Entries taken from a collection:
- H2O + GTP -> Formate + H+ + 7,8-Dihydroneopterin 3'-triphosphate in the cytosol. GTP 7,8-8,9-dihydrolase (EC 3.5.4.16), encoded by JCPJNN_04845.
Subsystem: superpathway of chorismate metabolism

- H2O + Choline sulfate -> Sulfate + H+ + Choline in the cytosol. Choline sulfate sulfohydrolase (EC 3.1.6.6), encoded by JCPJNN_02550 or JCPJNN_07580 or JCPJNN_12365 or JCPJNN_12825 or JCPJNN_16200 or JCPJNN_17430.
Subsystem: choline-O-sulfate degradation

- Isopentenyldiphosphate + Farnesyldiphosphate -> PPi + H+ + trans,trans,cis-Geranylgeranyl diphosphate in the cytosol. Farnesyl diphosphate:Isopentenyl diphosphate farnesyl cistransferase (EC 2.5.1.-), encoded by JCPJNN_28890.
Subsystem: rubber biosynthesis

- Phosphoenolpyruvate + Glycerone <-> Pyruvate + Glycerone-phosphate in the cytosol. Phosphoenolpyruvate:glycerone phosphotransferase (EC 2.7.1.121), encoded by JCPJNN_11360 or JCPJNN_12030 or JCPJNN_25760.
Subsystem: glycerol degradation V

- H2O + Cys-Gly <-> Glycine + L-Cysteine in the cytosol. L-cysteinylglycine dipeptidase (EC 3.4.11.1, 3.4.11.2, 3.4.11.23), encoded by JCPJNN_09960 or JCPJNN_24120 or JCPJNN_24125 or JCPJNN_08205 or JCPJNN_16715 or JCPJNN_26125 or JCPJNN_25105.
Subsystem: Glutathione metabolism

- NAD + 6-Phospho-D-gluconate -> NADH + CO2 + D-Ribulose5-phosphate in the cytosol. rxn11040 (EC 1.1.1.343, 1.1.1.44), encoded by JCPJNN_14165.
Subsystem: heterolactic fermentation

- S-Adenosyl-L-methionine + UroporphyrinogenIII <-> S-Adenosyl-homocysteine + H+ + Precorrin 1 in the cytosol. S-adenosyl-L-methionine:uroporphyrinogen-III C-methyltransferase (EC 2.1.1.107), encoded by JCPJNN_18260 or JCPJNN_18270.
- S-Adenosyl-L-methionine + Precorrin 1 <-> S-Adenosyl-homocysteine + Precorrin 2 in the cytosol. S-adenosyl-L-methionine:precorrin-1 C-methyltransferase (EC 2.1.1.107), encoded by JCPJNN_18260 or JCPJNN_18270.
Subsystem: adenosylcobalamin biosynthesis II (aerobic)

- D-Lactate + Ubiquinone-8 -> Pyruvate + Ubiquinol-8 in the cytosol. D-lactate dehydrogenase (EC 1.1.-.-, 1.1.2.4, 1.1.5.-), encoded by JCPJNN_07975 or JCPJNN_16030.
Subsystem: superpathway of methylglyoxal degradation

- Isopentenyldiphosphate + Geranylgeranyl diphosphate -> PPi + H+ + pendp in the cytosol. geranylgeranyl-diphosphate:isopentenyl-diphosphate transtransferase (EC 2.5.1.81), encoded by JCPJNN_27195.
Subsystem: ophiobolin F biosynthesis

- 3-phosphoadenylylsulfate + trdrd -> Adenosine 3-5-bisphosphate + H+ + Sulfite + trdox in the cytosol. adenosine 3',5'-bisphosphate,sulfite:oxidized-thioredoxin oxidoreductase (3'-phosphoadenosine-5'-phosphosulfate -forming) (EC 1.8.4.8), encoded by JCPJNN_15315 or JCPJNN_16730 or JCPJNN_23900.
Subsystem: Sulfur metabolism

- NADP + Hg <-> NADPH + H+ + Hg2+ in the cytosol. Hg:NADP+ oxidoreductase (EC 1.16.1.1), encoded by JCPJNN_23990.
Subsystem: phenylmercury acetate degradation

- Succinate + Ubiquinone-8 -> Fumarate + Ubiquinol-8 in the cytosol. fumarate reductase complex (i.e. FRD, involved in anaerobic respiration, repressed in aerobic respiration) (EC 1.3.5.1, 1.3.99.1), encoded by JCPJNN_05030.
Subsystem: aerobic respiration I (cytochrome c)

- ATP + CoA + ocdca -> PPi + AMP + H+ + strcoa in the cytosol. acyl-coenzyme A ligase (EC 6.2.1.3), encoded by JCPJNN_18655 or JCPJNN_20450.
- ATP + CoA + Myristic acid -> PPi + AMP + H+ + Myristoyl-CoA in the cytosol. acyl-coenzyme A ligase (EC 6.2.1.3), encoded by JCPJNN_18655 or JCPJNN_20450.
Subsystem: long-chain fatty acid activation

- FAD + Succinate + H+ -> Fumarate + FADH2 in the cytosol. Succinate:(acceptor) oxidoreductase (EC 1.3.99.1), encoded by JCPJNN_05030.
Subsystem: Carbon fixation pathways in prokaryotes

- H2O + 4-Nitrophenyl phosphate -> Phosphate + PNP in the cytosol. 4-Nitrophenyl phosphate phosphohydrolase (EC 3.1.3.1, 3.1.3.2, 3.1.3.41), encoded by JCPJNN_00360 or JCPJNN_08280 or JCPJNN_10085.
Subsystem: Aminobenzoate degradation

- ATP + Decanoate + ACP -> PPi + AMP + H+ + Decanoyl-ACP in the cytosol. acyl-[acyl-carrier-protein] synthetase  (n-C10:0) (EC 6.2.1.20), encoded by JCPJNN_10695 or JCPJNN_15785 or JCPJNN_18660 or JCPJNN_20455 or JCPJNN_25905.
Subsystem: 9-decynoate biosynthesis

- ATP + Sedoheptulose7-phosphate -> ADP + H+ + Sedoheptulose 1,7-bisphosphate in the cytosol. ATP:Sedoheptulose 7-phosphate 1-phosphotransferase (EC 2.7.1.11), encoded by JCPJNN_08115 or JCPJNN_16815 or JCPJNN_18510.
Subsystem: sedoheptulose bisphosphate bypass

- 2-Oxoglutarate + dTDP-4-amino-4,6-dideoxy-D-galactose <-> L-Glutamate + dTDP-4-oxo-6-deoxy-D-glucose in the cytosol. dTDP-4-amino-4,6-dideoxy-D-galactose:2-oxoglutarate aminotransferase (EC 2.6.1.-, 2.6.1.33, 2.6.1.59), encoded by JCPJNN_11115.
Subsystem: enterobacterial common antigen biosynthesis

- NADP + D-glucose-6-phosphate -> NADPH + H+ + 6-phospho-D-glucono-1-5-lactone in the cytosol. D-glucose-6-phosphate:NADP+ 1-oxidoreductase (EC 1.1.1.363, 1.1.1.49), encoded by JCPJNN_14160.
Subsystem: pentose phosphate pathway (oxidative branch) I

- NAD + CoA + Propanal <-> NADH + H+ + Propionyl-CoA in the cytosol. propanal:NAD+ oxidoreductase (CoA-acylating) (EC 1.2.1.-, 1.2.1.87), encoded by JCPJNN_25300.
Subsystem: Xylene degradation

- Glyceraldehyde3-phosphate -> Phosphate + enolaldehyde in the cytosol. RXN-8075, encoded by JCPJNN_02675.
Subsystem: lactate biosynthesis (archaea)

- ATP + C-terminal Gly-Gly residue -> PPi + Adenylated-ThiS-Proteins in the cytosol. ATP:[ThiS] adenylyltransferase (EC 2.7.7.73, 2.7.7.M15), encoded by JCPJNN_05180.
Subsystem: thiazole biosynthesis II (aerobic bacteria)

- NADH + CO2 + Acetyl-CoA -> NAD + CoA + Pyruvate in the cytosol. pyruvate:NAD+ 2-oxidoreductase (CoA-acetylating) (EC 1.2.1.-, 1.2.1.M10, 1.2.4.1), encoded by JCPJNN_12120.
Subsystem: pyruvate fermentation to acetate and lactate I

- H2O + H+ + 5-Methylthioadenosine <-> NH3 + 5'-Deoxy-5'-methylthioinosine in the cytosol. S-methyl-5'-thioadenosine amidohydrolase (EC 3.5.4.31), encoded by JCPJNN_03430 or JCPJNN_03430.
Subsystem: S-methyl-5'-thioadenosine degradation III

- NADP + (2R)-2,3-dihydroxy-3-methylbutanoate <-> NADPH + H+ + (2S)-2-hydroxy-2-methyl-3-oxobutanoate in the cytosol. (R)-2,3-Dihydroxy-3-methylbutanoate:NADP+ oxidoreductase (isomerizing) (EC 1.1.1.86), encoded by JCPJNN_27155 or JCPJNN_27155.
Subsystem: superpathway of branched chain amino acid biosynthesis

- ADP [cytosol] + Phosphate [cytosol] + 4 H+ [extracellular] <-> H2O [cytosol] + ATP [cytosol] + 3 H+ [cytosol]. F(1)-ATPase (EC 3.6.3.14, 7.1.2.2), encoded by JCPJNN_10250 or JCPJNN_10240 or JCPJNN_10245 or JCPJNN_10225 or JCPJNN_10235 or JCPJNN_10220 or JCPJNN_10215.
Subsystem: ATP biosynthesis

Exercise brief — Above are the records. Copy the lines beginning at the one that has "Subsystem: pentose phosphate" and ending with the one that has "Subsystem: lactate biosynthesis (archaea)", unchanged.

Exercise response —
Subsystem: pentose phosphate pathway (oxidative branch) I

- NAD + CoA + Propanal <-> NADH + H+ + Propionyl-CoA in the cytosol. propanal:NAD+ oxidoreductase (CoA-acylating) (EC 1.2.1.-, 1.2.1.87), encoded by JCPJNN_25300.
Subsystem: Xylene degradation

- Glyceraldehyde3-phosphate -> Phosphate + enolaldehyde in the cytosol. RXN-8075, encoded by JCPJNN_02675.
Subsystem: lactate biosynthesis (archaea)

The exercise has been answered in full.